TASK BRIEF >>
Please write out all of the entries exactly as they appear.

STORED DATA >>
A KEGG organism pathway
Organism: Dokdonia donghaensis (Prokaryotes > Bacteria > Bacteroidota > Dokdonia)

## Reaction sequence 1
Step 1: Phosphoenolpyruvate + CO2 => Oxaloacetate. Orthophosphate + Oxaloacetate <=> H2O + Phosphoenolpyruvate + CO2 (R00345, EC 4.1.1.31). Catalysed by phosphoenolpyruvate carboxylase: ppc (I597_2206).
Step 2: Oxaloacetate => (S)-Malate. (S)-Malate + NAD+ <=> Oxaloacetate + NADH + H+ (R00342, EC 1.1.1.37). Catalysed by malate dehydrogenase: mdh (I597_1388).

## Reaction sequence 2
Step 1: CO2 + D-Ribulose 1,5-bisphosphate => 3-Phospho-D-glycerate. Reaction R00024. No gene of this genome is placed on this step.
Step 2: 3-Phospho-D-glycerate => 3-Phospho-D-glyceroyl phosphate. ATP + 3-Phospho-D-glycerate <=> ADP + 3-Phospho-D-glyceroyl phosphate (R01512, EC 2.7.2.3). Catalysed by phosphoglycerate kinase: pgk (I597_0632).
Step 3: 3-Phospho-D-glyceroyl phosphate => D-Glyceraldehyde 3-phosphate. D-Glyceraldehyde 3-phosphate + Orthophosphate + NAD+ <=> 3-Phospho-D-glyceroyl phosphate + NADH + H+ (R01061, EC 1.2.1.12). Catalysed by glyceraldehyde 3-phosphate dehydrogenase (phosphorylating): gapA (I597_2252), gap (I597_2526), gap1 (I597_2884).
Step 4: D-Glyceraldehyde 3-phosphate <=> Glycerone phosphate (R01015, EC 5.3.1.1). Catalysed by triosephosphate isomerase (TIM): tpiA (I597_1545).
Step 5: D-Glyceraldehyde 3-phosphate + Glycerone phosphate => D-Fructose 1,6-bisphosphate. D-Fructose 1,6-bisphosphate <=> Glycerone phosphate + D-Glyceraldehyde 3-phosphate (R01068, EC 4.1.2.13). Catalysed by fructose-bisphosphate aldolase, class II: fbaA (I597_2809).
Step 6: D-Fructose 1,6-bisphosphate => D-Fructose 6-phosphate. D-Fructose 1,6-bisphosphate + H2O <=> D-Fructose 6-phosphate + Orthophosphate (R00762, EC 3.1.3.11). Catalysed by fructose-1,6-bisphosphatase I: fbp (I597_0443).
Step 7: D-Fructose 6-phosphate + D-Glyceraldehyde 3-phosphate <=> D-Erythrose 4-phosphate + D-Xylulose 5-phosphate (R01067, EC 2.2.1.1). Catalysed by transketolase: dxs_2 (I597_1420), tktA (I597_1421).
Step 8: D-Erythrose 4-phosphate + Glycerone phosphate => Sedoheptulose 1,7-bisphosphate. Sedoheptulose 1,7-bisphosphate <=> Glycerone phosphate + D-Erythrose 4-phosphate (R01829, EC 4.1.2.13). Catalysed by fructose-bisphosphate aldolase, class II: fbaA.
Step 9: From the product of step 7: D-Erythrose 4-phosphate + D-Fructose 6-phosphate => Sedoheptulose 7-phosphate + D-Glyceraldehyde 3-phosphate. Sedoheptulose 7-phosphate + D-Glyceraldehyde 3-phosphate <=> D-Erythrose 4-phosphate + D-Fructose 6-phosphate (R08575, EC 2.2.1.2). Catalysed by transaldolase: tal (I597_2341).
Step 10: From the product of step 8: Sedoheptulose 1,7-bisphosphate => Sedoheptulose 7-phosphate. Reaction R01845. No gene of this genome is placed on this step.
Step 11: Sedoheptulose 7-phosphate + D-Glyceraldehyde 3-phosphate <=> D-Ribose 5-phosphate + D-Xylulose 5-phosphate (R01641, EC 2.2.1.1). Catalysed by transketolase: dxs_2, tktA.
Step 12: D-Ribose 5-phosphate <=> D-Ribulose 5-phosphate (R01056, EC 5.3.1.6). Catalysed by ribose 5-phosphate isomerase B: ywlF (I597_0611).
Step 13: From the product of step 11: D-Xylulose 5-phosphate => D-Ribulose 5-phosphate. D-Ribulose 5-phosphate <=> D-Xylulose 5-phosphate (R01529, EC 5.1.3.1). Catalysed by ribulose-phosphate 3-epimerase: rpe (I597_1367).
Step 14: D-Ribulose 5-phosphate => D-Ribulose 1,5-bisphosphate. Reaction R01523. No gene of this genome is placed on this step.

## Further reactions
  Oxaloacetate => Phosphoenolpyruvate. ATP + Oxaloacetate <=> ADP + Phosphoenolpyruvate + CO2 (R00341, EC 4.1.1.49). Catalysed by phosphoenolpyruvate carboxykinase (ATP): pckA (I597_0834).
  (S)-Malate <=> Pyruvate + CO2. (S)-Malate + NADP+ <=> Pyruvate + CO2 + NADPH + H+ (R00216, EC 1.1.1.40). Catalysed by malate dehydrogenase (oxaloacetate-decarboxylating)(NADP+): maeB (I597_1058).

## Compounds on the map
H2O; CO2; Pyruvate; Oxaloacetate; L-Alanine; L-Aspartate; Phosphoenolpyruvate; D-Fructose 6-phosphate; Glycerone phosphate; D-Ribose 5-phosphate; D-Glyceraldehyde 3-phosphate; (S)-Malate; 3-Phospho-D-glycerate; D-Ribulose 5-phosphate; D-Xylulose 5-phosphate; 3-Phospho-D-glyceroyl phosphate; D-Erythrose 4-phosphate; D-Fructose 1,6-bisphosphate; Sedoheptulose 1,7-bisphosphate; D-Ribulose 1,5-bisphosphate; Sedoheptulose 7-phosphate

Name of this pathway: Carbon fixation in photosynthetic organisms - Dokdonia donghaensis
KEGG pathway ddo00710
Class: Metabolism > Energy metabolism

## Modules complete in this genome
  CAM (Crassulacean acid metabolism), dark (M00168)

## Related pathways
  Glycolysis / Gluconeogenesis; Phenylalanine, tyrosine and tryptophan biosynthesis; Glyoxylate and dicarboxylate metabolism; Other carbon fixation pathways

EXERCISE RESULT >>
A KEGG organism pathway
Organism: Dokdonia donghaensis (Prokaryotes > Bacteria > Bacteroidota > Dokdonia)

## Reaction sequence 1
Step 1: Phosphoenolpyruvate + CO2 => Oxaloacetate. Orthophosphate + Oxaloacetate <=> H2O + Phosphoenolpyruvate + CO2 (R00345, EC 4.1.1.31). Catalysed by phosphoenolpyruvate carboxylase: ppc (I597_2206).
Step 2: Oxaloacetate => (S)-Malate. (S)-Malate + NAD+ <=> Oxaloacetate + NADH + H+ (R00342, EC 1.1.1.37). Catalysed by malate dehydrogenase: mdh (I597_1388).

## Reaction sequence 2
Step 1: CO2 + D-Ribulose 1,5-bisphosphate => 3-Phospho-D-glycerate. Reaction R00024. No gene of this genome is placed on this step.
Step 2: 3-Phospho-D-glycerate => 3-Phospho-D-glyceroyl phosphate. ATP + 3-Phospho-D-glycerate <=> ADP + 3-Phospho-D-glyceroyl phosphate (R01512, EC 2.7.2.3). Catalysed by phosphoglycerate kinase: pgk (I597_0632).
Step 3: 3-Phospho-D-glyceroyl phosphate => D-Glyceraldehyde 3-phosphate. D-Glyceraldehyde 3-phosphate + Orthophosphate + NAD+ <=> 3-Phospho-D-glyceroyl phosphate + NADH + H+ (R01061, EC 1.2.1.12). Catalysed by glyceraldehyde 3-phosphate dehydrogenase (phosphorylating): gapA (I597_2252), gap (I597_2526), gap1 (I597_2884).
Step 4: D-Glyceraldehyde 3-phosphate <=> Glycerone phosphate (R01015, EC 5.3.1.1). Catalysed by triosephosphate isomerase (TIM): tpiA (I597_1545).
Step 5: D-Glyceraldehyde 3-phosphate + Glycerone phosphate => D-Fructose 1,6-bisphosphate. D-Fructose 1,6-bisphosphate <=> Glycerone phosphate + D-Glyceraldehyde 3-phosphate (R01068, EC 4.1.2.13). Catalysed by fructose-bisphosphate aldolase, class II: fbaA (I597_2809).
Step 6: D-Fructose 1,6-bisphosphate => D-Fructose 6-phosphate. D-Fructose 1,6-bisphosphate + H2O <=> D-Fructose 6-phosphate + Orthophosphate (R00762, EC 3.1.3.11). Catalysed by fructose-1,6-bisphosphatase I: fbp (I597_0443).
Step 7: D-Fructose 6-phosphate + D-Glyceraldehyde 3-phosphate <=> D-Erythrose 4-phosphate + D-Xylulose 5-phosphate (R01067, EC 2.2.1.1). Catalysed by transketolase: dxs_2 (I597_1420), tktA (I597_1421).
Step 8: D-Erythrose 4-phosphate + Glycerone phosphate => Sedoheptulose 1,7-bisphosphate. Sedoheptulose 1,7-bisphosphate <=> Glycerone phosphate + D-Erythrose 4-phosphate (R01829, EC 4.1.2.13). Catalysed by fructose-bisphosphate aldolase, class II: fbaA.
Step 9: From the product of step 7: D-Erythrose 4-phosphate + D-Fructose 6-phosphate => Sedoheptulose 7-phosphate + D-Glyceraldehyde 3-phosphate. Sedoheptulose 7-phosphate + D-Glyceraldehyde 3-phosphate <=> D-Erythrose 4-phosphate + D-Fructose 6-phosphate (R08575, EC 2.2.1.2). Catalysed by transaldolase: tal (I597_2341).
Step 10: From the product of step 8: Sedoheptulose 1,7-bisphosphate => Sedoheptulose 7-phosphate. Reaction R01845. No gene of this genome is placed on this step.
Step 11: Sedoheptulose 7-phosphate + D-Glyceraldehyde 3-phosphate <=> D-Ribose 5-phosphate + D-Xylulose 5-phosphate (R01641, EC 2.2.1.1). Catalysed by transketolase: dxs_2, tktA.
Step 12: D-Ribose 5-phosphate <=> D-Ribulose 5-phosphate (R01056, EC 5.3.1.6). Catalysed by ribose 5-phosphate isomerase B: ywlF (I597_0611).
Step 13: From the product of step 11: D-Xylulose 5-phosphate => D-Ribulose 5-phosphate. D-Ribulose 5-phosphate <=> D-Xylulose 5-phosphate (R01529, EC 5.1.3.1). Catalysed by ribulose-phosphate 3-epimerase: rpe (I597_1367).
Step 14: D-Ribulose 5-phosphate => D-Ribulose 1,5-bisphosphate. Reaction R01523. No gene of this genome is placed on this step.

## Further reactions
  Oxaloacetate => Phosphoenolpyruvate. ATP + Oxaloacetate <=> ADP + Phosphoenolpyruvate + CO2 (R00341, EC 4.1.1.49). Catalysed by phosphoenolpyruvate carboxykinase (ATP): pckA (I597_0834).
  (S)-Malate <=> Pyruvate + CO2. (S)-Malate + NADP+ <=> Pyruvate + CO2 + NADPH + H+ (R00216, EC 1.1.1.40). Catalysed by malate dehydrogenase (oxaloacetate-decarboxylating)(NADP+): maeB (I597_1058).

## Compounds on the map
H2O; CO2; Pyruvate; Oxaloacetate; L-Alanine; L-Aspartate; Phosphoenolpyruvate; D-Fructose 6-phosphate; Glycerone phosphate; D-Ribose 5-phosphate; D-Glyceraldehyde 3-phosphate; (S)-Malate; 3-Phospho-D-glycerate; D-Ribulose 5-phosphate; D-Xylulose 5-phosphate; 3-Phospho-D-glyceroyl phosphate; D-Erythrose 4-phosphate; D-Fructose 1,6-bisphosphate; Sedoheptulose 1,7-bisphosphate; D-Ribulose 1,5-bisphosphate; Sedoheptulose 7-phosphate

Name of this pathway: Carbon fixation in photosynthetic organisms - Dokdonia donghaensis
KEGG pathway ddo00710
Class: Metabolism > Energy metabolism

## Modules complete in this genome
  CAM (Crassulacean acid metabolism), dark (M00168)

## Related pathways
  Glycolysis / Gluconeogenesis; Phenylalanine, tyrosine and tryptophan biosynthesis; Glyoxylate and dicarboxylate metabolism; Other carbon fixation pathways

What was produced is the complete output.